In rejecting the Alabama Supreme Court’s analysis the United States Supreme Court held:
Where a judgment indicates on its face that it was rendered by a court of competent jurisdiction, such jurisdiction is to be presumed unless disproved. There is nothing here to rebut that presumption. The Georgia statute on which the Alabama Supreme Court relied, Ga. Code Ann. §19–8–5(a), does not speak in jurisdictional terms; for instance, it does not say that a Georgia court “shall have jurisdiction to enter an adoption decree” only if each existing parent or guardian has surrendered his or her parental rights. Neither the Georgia Supreme Court nor any Georgia appellate court, moreover, has construed §19–8–5(a) as jurisdictional. That construction would also be difficult to reconcile with Georgia law. Georgia recognizes that in general, subject-matter jurisdiction addresses whether a court has jurisdiction to decide a particular class of cases, not whether a court should grant relief in any given case. Unlike §19–8–2(a), which expressly gives Georgia superior courts “exclusive jurisdiction in all matters of adoption,” §19–8–5(a) does not speak to whether a court has the power to decide a general class of cases. It only provides a rule of decision to apply in determining if a particular adoption should be allowed.
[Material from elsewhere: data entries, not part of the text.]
818.23 (emmamglass/PATHGENN): Alanine, aspartate and glutamate metabolism
Organism: Bacteroides thetaiotaomicron
18 reactions and 42 genes.
The model file names no subsystems; reactions are grouped by the subsystem or pathway that their identifiers have in BiGG, VMH, KEGG or MetaCyc.

- 2-Oxosuccinamate + H2O ⇌ NH3 + Oxaloacetate in the cytosol. 2-Oxosuccinamate amidohydrolase (EC 3.5.1.-, 3.5.1.3), encoded by bth:BT_0259 or clj:CLJU_c21390 or cthm:CFE_0449.
- L-Aspartate + 2-Oxoglutarate ⇌ L-Glutamate + Oxaloacetate in the cytosol. 2-oxoglutarate-glutamate aminotransferase (EC 2.6.1.1), encoded by btho:Btheta7330_01738 or metf:CFE53_03530 or pfu:PF0522 or csep:CP523_02785 or btho:Btheta7330_00673.
- L-Glutamate + H+ → GABA + CO2 in the cytosol. GLUDC (EC 4.1.1.15), encoded by bth:BT_2570.
- H2O + NADP + L-Glutamate ⇌ NADPH + NH3 + 2-Oxoglutarate + H+ in the cytosol. Glutamate Dehydrogenase 2 (EC 1.4.1.3, 1.4.1.4), encoded by mbj:KQ51_01037 or btho:Btheta7330_01074 or btho:Btheta7330_01077 or bth:BT_0552 or btho:Btheta7330_03789 or bth:BT_0553.
- 2-Oxoglutaramate + H2O ⇌ NH3 + 2-Oxoglutarate in the cytosol. 2-Oxoglutaramate amidohydrolase (EC 3.5.1.-, 3.5.1.111, 3.5.1.3), encoded by bth:BT_0259 or clj:CLJU_c21390 or cthm:CFE_0449.
- NADP + 2 L-Glutamate ⇌ NADPH + 2-Oxoglutarate + L-Glutamine + H+ in the cytosol. GOGAT (EC 1.4.1.13), encoded by bth:BT_0552 or btho:Btheta7330_03789 or bth:BT_0553.
- H2O + L-Glutamine → NH3 + L-Glutamate in the cytosol. GLUN (EC 3.5.1.2, 3.5.1.38, 6.3.5.4), encoded by btho:Btheta7330_02052 or bth:BT_2571 or ctc:CTC_01706 or haxi:HAALTHF_04080n or bth:BT_0557 or btho:Btheta7330_00453.
- ATP + NH3 + L-Glutamate → ADP + Phosphate + L-Glutamine + H+ in the cytosol. Glutamate-Ammonia Ligase (EC 6.3.1.2), encoded by bth:BT_0785 or bth:BT_4339 or bth:BT_0543.
- L-Glutamine + D-fructose-6-phosphate ⇌ L-Glutamate + D-Glucosamine phosphate in the cytosol. Glucosamine--Fructose-6-Phosphate Aminotransferase (Isomerizing) (EC 2.6.1.16), encoded by bth:BT_0554 or bis:DXK01_018960.
- H2O + ATP + L-Aspartate + L-Glutamine → PPi + AMP + L-Glutamate + 2 H+ + L-Asparagine in the cytosol. AS (EC 6.3.5.4), encoded by bth:BT_0551 or ccro:CMC5_017220.
- L-Asparagine + H2O → NH3 + L-Aspartate in the cytosol. ASNN (EC 3.5.1.1, 3.5.1.38), encoded by bth:BT_0526 or bth:BT_2757 or btho:Btheta7330_00687.
- L-Aspartate ⇌ NH3 + Fumarate in the cytosol. L-Aspartate ammonia-lyase (EC 3.5.1.38, 4.3.1.1), encoded by nev:NTE_00759 or bth:BT_2755.
- L-Argininosuccinate ⇌ L-Arginine + Fumarate in the cytosol. 2-(Nomega-L-arginino)succinate arginine-lyase (fumarate-forming) (EC 4.3.2.1), encoded by bth:BT_3733 or rsq:Rsph17025_3642.
- H2O + O2 + L-Aspartate → NH3 + H2O2 + Oxaloacetate in the cytosol. L-ASPARTATE-OXIDASE-RXN (EC 1.4.3.16, 1.4.3.2), encoded by btho:Btheta7330_05122.
- L-Aspartate + H+ → CO2 + L-Alanine in the cytosol. L-Aspartate 4-Carboxy-Lyase (L-Alanine-Forming) (EC 4.1.1.12), encoded by btho:Btheta7330_02355.
- H2O + NAD + L-Alanine ⇌ NADH + NH3 + Pyruvate + H+ in the cytosol. L-Alanine:NAD+ oxidoreductase (deaminating) (EC 1.4.1.1), encoded by btho:Btheta7330_01514 or avc:NCTC10951_01568.
- ATP + L-Aspartate + Citrulline → PPi + AMP + 2 H+ + L-Argininosuccinate in the cytosol. ARGSS (EC 6.3.4.5), encoded by bth:BT_3760 or bbl:BLBBGE_313.
- ATP + NH3 + L-Aspartate → PPi + AMP + 2 H+ + L-Asparagine in the cytosol. L-Aspartate:ammonia ligase (AMP-forming) (EC 6.3.1.1, 6.3.5.4), encoded by btho:Btheta7330_00913.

Section 19–8–5(a) does not become jurisdictional just because it is mandatory and must be strictly construed. This Court has long rejected the notion that all mandatory prescriptions, however emphatic, are properly typed jurisdictional. Indeed, the Alabama Supreme Court’s reasoning would give jurisdictional status to every requirement of the Georgia adoption statutes, since Georgia law indicates those requirements are all mandatory and must be strictly construed. That result would comport neither with Georgia law nor with common sense.
As Justice Holmes observed more than a century ago, it sometimes may be difficult to decide whether certain words in a statute are directed to jurisdiction or to merits. In such cases, especially where the Full Faith and Credit Clause is concerned, a court must be slow to read ambiguous words, as meaning to leave the judgment open to dispute, or as intended to do more than fix the rule by which the court should decide. That time-honored rule controls here. The Georgia judgment appears on its face to have been issued by a court with jurisdiction, and there is no established Georgia law to the contrary. It follows that the Alabama Supreme Court erred in refusing to grant that judgment full faith and credit.
Citations omitted.
From the New York Times article that alerted me to this opinion, one gets the sense that the Alabama Supreme Court simply disapproved of a lesbian being allowed to adopt her partner’s child and was looking for a basis to upend the adoption. Now that gay marriage is authorized nationwide, we should be seeing many fewer non-spouse gay or lesbian partner adoptions. However the United States Supreme Court opinion is likely to prevent full faith and credit challenges to other state’s gay or lesbian couple adoptions.
Mr. Chief Justice Roy Moore from Alabama will probably try to find another loophole in God’s law to get around this one.